リレーコラムについて

「書いとかないと忘れちゃうから」その④手袋を買いにいかれない

木村亜希

昔読んだ本を再読し、感想が変わるなんてことは
よくあることですが・・・。

新美南吉の「手袋を買いに」を子どもと読んでいた時のこと。
雪がふったので、子ぎつねのために人間の町に手袋を買いにいくことになり・・・

 その町の灯をみた時、母さん狐は、あるとき町へお友だちと出かけていって、
とんだめにあったことを思い出しました。およしなさいっていうのもきかないで、
お友だちの狐が、ある家の家鴨(あひる)をぬすもうとしたので、
お百姓にみつかって、さんざ追いまくられて、命からがらにげたことでした。
 「母ちゃん何してんの、早くいこうよ」
と子どもの狐がお腹の下からいうのでしたが、
母さん狐はどうしても
足がすすまないのでした。
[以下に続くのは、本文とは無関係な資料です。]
KBase model GCF_000143085.1, a genome-scale metabolic model of Nitrosococcus watsonii C-113: subsystems with one or two reactions
The model file names no subsystems; reactions are grouped by the subsystem or pathway that their identifiers have in BiGG, VMH, KEGG or MetaCyc.

Cysteine Metabolism
1. Sulfate adenyltransferase
   H2O + ATP + GTP + Sulfate <-> Phosphate + PPi + GDP + H+ + APS  (cytosol)
   Genes: NWAT_RS10400 and NWAT_RS10405
2. O3-acetyl-L-serine:thiosulfate 2-amino-2-carboxyethyltransferase (reducing, L-cysteine-forming), EC 2.5.1.47, 2.5.1.49
   H2S2O3 + O-Acetyl-L-serine + trdrd -> Acetate + H+ + Sulfite + L-Cysteine + trdox  (cytosol)
   Genes: NWAT_RS11345 and NWAT_RS02525

glycerol-3-phosphate to cytochrome bo oxidase electron transfer
1. sn-glycerol 3-phosphate:ubiquinone-8 oxidoreductase, EC 1.1.5.3, 1.1.99.5
   Glycerol-3-phosphate + Ubiquinone-8 -> Glycerone-phosphate + Ubiquinol-8  (cytosol)
   Genes: NWAT_RS13545
2. anaerobic glycerol-3-phosphate dehydrogenase, EC 1.1.5.3, 1.1.99.5
   Glycerol-3-phosphate + 2-Demethylmenaquinone 8 -> Glycerone-phosphate + 2-Demethylmenaquinol 8  (cytosol)
   Genes: NWAT_RS13545

superpathway of (Kdo)2-lipid A biosynthesis
1. D-arabinose-5-phosphate aldose-ketose-isomerase, EC 5.3.1.13
   D-Arabinose5-phosphate <-> D-Ribulose5-phosphate  (cytosol)
   Genes: NWAT_RS01480

(aminomethyl)phosphonate degradation
1. diphosphate phosphohydrolase, EC 3.6.1.1
   H2O + PPi -> 2 Phosphate + H+  (cytosol)
   Genes: NWAT_RS09260

Nitrogen metabolism
1. nitrous-oxide:NAD+ oxidoreductase, EC 1.7.1.14
   NADH + H+ + 2 NO <-> H2O + NAD + Nitrous oxide  (cytosol)
   Genes: NWAT_RS06245 or NWAT_RS06250
2. carbonate hydro-lyase (carbon-dioxide-forming), EC 4.2.1.1
   H+ + H2CO3 <-> H2O + CO2  (cytosol)
   Genes: NWAT_RS05985

Taurine and hypotaurine metabolism
1. ATP:acetate phosphotransferase, EC 2.7.2.1, 2.7.2.15
   ATP + Acetate <-> ADP + Acetylphosphate  (cytosol)
   Genes: NWAT_RS13650

Transport, Vacuolar
1. H2Ot5
   H2O [cytosol] -> H2O [extracellular space]
2. GLUt2
   L-Glutamate [extracellular space] + H+ [extracellular space] <-> L-Glutamate [cytosol] + H+ [cytosol]
   Genes: NWAT_RS06625

Purine and Pyrimidine Biosynthesis
1. dihydroorotic acid (menaquinone-8), EC 1.3.3.1
   S-Dihydroorotate + Menaquinone 8 -> Orotate + Menaquinol 8  (cytosol)
   Genes: NWAT_RS01310 and NWAT_RS13325

Cyanoamino acid metabolism
1. (5-Glutamyl)-peptide:amino-acid 5-glutamyltransferase, EC 2.3.2.2
   L-Glutamate + L-3-Cyanoalanine <-> H2O + gamma-Glutamyl-beta-cyanoalanine  (cytosol)
   Genes: NWAT_RS11475

Teichoic acid biosynthesis
1. trans-hexaprenyltranstransferase, EC 2.5.1.-, 2.5.1.30
   Isopentenyldiphosphate + all-trans-Hexaprenyl diphosphate -> PPi + H+ + all-trans-Heptaprenyl diphosphate  (cytosol)
   Genes: NWAT_RS14970

superpathway of phospholipid biosynthesis I (bacteria)
1. acyl-CoA:sn-glycerol-3-phosphate 1-O-acyltransferase, EC 2.3.1.15
   Glycerol-3-phosphate + strcoa -> CoA + 1-octadecanoyl-sn-glycerol 3-phosphate  (cytosol)
   Genes: NWAT_RS00195 and NWAT_RS07210

Peptidoglycan Metabolism
1. Undecaprenyl-diphospho-N-acetylmuramoyl-(N-acetylglucosamine)-, EC 6.3.1.2
   ATP + NH3 + Undecaprenyl-diphospho-N-acetylmuramoyl-(N-acetylglucosamine)-L-alanyl-D-glutamyl-L-lysyl-D-alanyl-D-alanine -> ADP + Phosphate + H+ + Undecaprenyl-diphospho-N-acetylmuramoyl-(N-acetylglucosamine)-L-alanyl-D-glutaminyl-L-lysyl-D-alanyl-D-alanine  (cytosol)
   Genes: NWAT_RS02285

Aminobenzoate degradation
1. Acylamide aminohydrolase, EC 3.5.1.4
   H2O + Benzamide -> NH3 + Benzoate  (cytosol)
   Genes: NWAT_RS01550 and NWAT_RS03355

Pentose and glucuronate interconversions
1. UTP:alpha-D-glucose-1-phosphate uridylyltransferase, EC 2.7.7.9
   UTP + Glucose-1-phosphate <-> PPi + UDP-glucose  (cytosol)
   Genes: NWAT_RS10355

Galactose metabolism
1. ATP:D-tagatose-6-phosphate 1-phosphotransferase, EC 2.7.1.11, 2.7.1.144, 2.7.1.56
   ATP + D-Tagatose 6-phosphate <-> ADP + H+ + D-Tagatose 1,6-biphosphate  (cytosol)
   Genes: NWAT_RS01180
2. UDPglucose 4-epimerase, EC 5.1.3.2
   UDP-glucose <-> UDP-galactose  (cytosol)
   Genes: NWAT_RS13855 and NWAT_RS10735 and NWAT_RS04530

superoxide radicals degradation
1. Superoxide:superoxide oxidoreductase, EC 1.15.1.1
   2 H+ + 2 O2- -> O2 + H2O2  (cytosol)
   Genes: NWAT_RS03460

superpathway of chorismate metabolism
1. GTP 7,8-8,9-dihydrolase, EC 3.5.4.16
   H2O + GTP -> Formate + H+ + 7,8-Dihydroneopterin 3'-triphosphate  (cytosol)
   Genes: NWAT_RS08280 or NWAT_RS05225
2. 1,4-dihydroxy-2-naphthoate octaprenyltransferase, EC 2.5.1.74
   1-4-Dihydroxy-2-naphthoate + Farnesylfarnesylgeraniol -> CO2 + PPi + 2-Demethylmenaquinol 8  (cytosol)

Citric Acid Cycle
1. fumarate reductase, EC 1.3.99.1
   Fumarate + Menaquinol 8 <-> Succinate + Menaquinone 8  (cytosol)
   Genes: NWAT_RS03245 or (NWAT_RS03235 and NWAT_RS03240) or (NWAT_RS03250 and NWAT_RS03245)
2. fumarate reductase, EC 1.3.99.1
   Fumarate + 2-Demethylmenaquinol 8 <-> Succinate + 2-Demethylmenaquinone 8  (cytosol)
   Genes: NWAT_RS03245 or (NWAT_RS03235 and NWAT_RS03240) or (NWAT_RS03250 and NWAT_RS03245)

Oxidoreduction of electron transfer metabolites
1. NADH dehydrogenase (ubiquinone-8 & 3.5 protons), EC 1.6.5.3
   NADH [cytosol] + 4.5 H+ [cytosol] + Ubiquinone-8 [cytosol] <-> NAD [cytosol] + 3.5 H+ [extracellular space] + Ubiquinol-8 [cytosol]
   Genes: NWAT_RS09375 and NWAT_RS09370 and NWAT_RS09365 and NWAT_RS09325 and NWAT_RS09345 and NWAT_RS05755 and NWAT_RS02770 and NWAT_RS12820 and NWAT_RS02765 and NWAT_RS12800 and NWAT_RS09320 and NWAT_RS02790 and NWAT_RS05615 and NWAT_RS12840 and NWAT_RS09335 and NWAT_RS12835 and NWAT_RS09330 and NWAT_RS05605 and NWAT_RS05595 and NWAT_RS02755 and NWAT_RS02810 and NWAT_RS02775 and NWAT_RS09350 and NWAT_RS02760 and NWAT_RS12830 and NWAT_RS02750 and NWAT_RS12805 and NWAT_RS09315 and NWAT_RS02805 and NWAT_RS02795 and NWAT_RS09355 and NWAT_RS09340 and NWAT_RS02745 and NWAT_RS09360 and NWAT_RS05600 and NWAT_RS02780 and NWAT_RS02800 and NWAT_RS02785

rubber biosynthesis
1. Farnesyl diphosphate:Isopentenyl diphosphate farnesyl cistransferase, EC 2.5.1.-
   Isopentenyldiphosphate + Farnesyldiphosphate -> PPi + H+ + trans,trans,cis-Geranylgeranyl diphosphate  (cytosol)
   Genes: NWAT_RS11270

Lipid A-core biosynthesis (E. coli K-12)
1. heptosyltransferase I (LPS core synthesis), EC 2.4.-.-
   3 H+ + kdo2-lipid a + ADP-L-glycero-D-manno-heptose -> ADP + heptosyl-kdo2-lipidA  (cytosol)
2. heptosyltransferase II (LPS core synthesis), EC 2.-.-.-
   ADP-L-glycero-D-manno-heptose + heptosyl-kdo2-lipidA <-> ADP + heptosyl-heptosyl-kdo2-lipidA  (cytosol)
   Genes: NWAT_RS12260 and NWAT_RS02910

Lipids
1. acyl-CoA dehydrogenase (hexadecanoyl-CoA)
   NADH + H+ + (2E)-Hexadecenoyl-CoA -> NAD + Palmitoyl-CoA  (cytosol)
   Genes: NWAT_RS06805

D-Glutamine and D-glutamate metabolism
1. UDP-N-acetylmuramate:L-alanine ligase (ADP-forming), EC 6.3.2.8
   ATP + L-Alanine + UDP-MurNAc -> ADP + Phosphate + H+ + UDP-N-acetylmuramoyl-L-alanine  (cytosol)
   Genes: NWAT_RS01110
2. UDP-N-acetylmuramoyl-L-alanine:D-glutamate ligase(ADP-forming), EC 6.3.2.9
   ATP + D-Glutamate + UDP-N-acetylmuramoyl-L-alanine -> ADP + Phosphate + H+ + UDP-N-acetylmuramoyl-L-alanyl-D-glutamate  (cytosol)
   Genes: NWAT_RS01095

heterolactic fermentation
1. rxn11040, EC 1.1.1.343, 1.1.1.44
   NAD + 6-Phospho-D-gluconate <-> NADH + CO2 + D-Ribulose5-phosphate  (cytosol)
   Genes: NWAT_RS05115

ATP biosynthesis
1. F(1)-ATPase, EC 3.6.3.14, 7.1.2.2
   ADP [cytosol] + Phosphate [cytosol] + 4 H+ [extracellular space] <-> H2O [cytosol] + ATP [cytosol] + 3 H+ [cytosol]
   Genes: NWAT_RS15190 and NWAT_RS15230 and NWAT_RS15200 and NWAT_RS15205 and NWAT_RS15210 and NWAT_RS15195

adenosylcobalamin biosynthesis II (aerobic)
1. S-adenosyl-L-methionine:uroporphyrinogen-III C-methyltransferase, EC 2.1.1.107
   S-Adenosyl-L-methionine + UroporphyrinogenIII <-> S-Adenosyl-homocysteine + H+ + Precorrin 1  (cytosol)
   Genes: NWAT_RS11020
2. S-adenosyl-L-methionine:precorrin-1 C-methyltransferase, EC 2.1.1.107
   S-Adenosyl-L-methionine + Precorrin 1 <-> S-Adenosyl-homocysteine + Precorrin 2  (cytosol)
   Genes: NWAT_RS11020

Transport, extracellular
1. L-lactate reversible transport via proton symport
   H+ [extracellular space] + L-Lactate [extracellular space] <-> H+ [cytosol] + L-Lactate [cytosol]
   Genes: NWAT_RS06520 and NWAT_RS07675
2. calcium transport in/out via proton antiporter, EC 2.A.19.-.-
   Ca2+ [extracellular space] + H+ [cytosol] -> Ca2+ [cytosol] + H+ [extracellular space]

Butanoate metabolism
1. Acetoacetate:CoA ligase (AMP-forming), EC 6.2.1.16
   ATP + CoA + Acetoacetate -> PPi + AMP + H+ + Acetoacetyl-CoA  (cytosol)
   Genes: NWAT_RS08585 and NWAT_RS11205

superpathway of methylglyoxal degradation
1. D-lactate dehydrogenase, EC 1.1.-.-, 1.1.2.4, 1.1.5.-
   D-Lactate + Ubiquinone-8 -> Pyruvate + Ubiquinol-8  (cytosol)
   Genes: NWAT_RS13380 and NWAT_RS03935

ophiobolin F biosynthesis
1. geranylgeranyl-diphosphate:isopentenyl-diphosphate transtransferase, EC 2.5.1.81
   Isopentenyldiphosphate + Geranylgeranyl diphosphate -> PPi + H+ + pendp  (cytosol)
   Genes: NWAT_RS14970

enterobacterial common antigen biosynthesis
1. UDP-N-acetyl-D-glucosamine:undecaprenyl-phosphate N-acetyl-D-glucosamine phosphotransferase, EC 2.7.8.33
   UDP-N-acetylglucosamine + Undecaprenylphosphate <-> UMP + Undecaprenyl diphospho N-acetyl-glucosamine  (cytosol)
   Genes: NWAT_RS03220

aerobic respiration I (cytochrome c)
1. fumarate reductase complex (i.e. FRD, involved in anaerobic respiration, repressed in aerobic respiration), EC 1.3.5.1, 1.3.99.1
   Succinate + Ubiquinone-8 <-> Fumarate + Ubiquinol-8  (cytosol)
   Genes: NWAT_RS03245 or (NWAT_RS03235 and NWAT_RS03240) or (NWAT_RS03250 and NWAT_RS03245)

Quinone Biosynthesis
1. PPTT, EC 2.5.1.-, 2.5.1.33
   Isopentenyldiphosphate + pendp -> PPi + H+ + all-trans-Hexaprenyl diphosphate  (cytosol)
   Genes: NWAT_RS14970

そこで、しかたがないので、
坊やだけをひとりで町までいかせることになりました。

・・・ん?

・・・おや?

・・・だよね?

うーん、ダメだ、2020年の東京で子育てしている防犯意識で言うと、
ダメです、子どもをひとりで町に行かせちゃダメになっちゃったんです
(きつねが白銅貨持って手袋を買いにいくのはファンタジーじゃん、
というのは置いておいてですよ)。

時代が変わり、世の中が変わり、自分も変わりました。
もはや感情移入するのが、完全に親狐側。
GPS発信機も持たせず、夜に1人で人間の町には・・・などと考えてしまい、
大好きな話の台無し感がすごい。

母がなくなって今年で10年になりました。
かつてこの話を読んで 子どもの狐として町に行き、無邪気に
「母ちゃん、人間ってちっともこわかないや。」
と言う側にいられた時のことを、遠い町の灯のように思い出す2020年なのでした。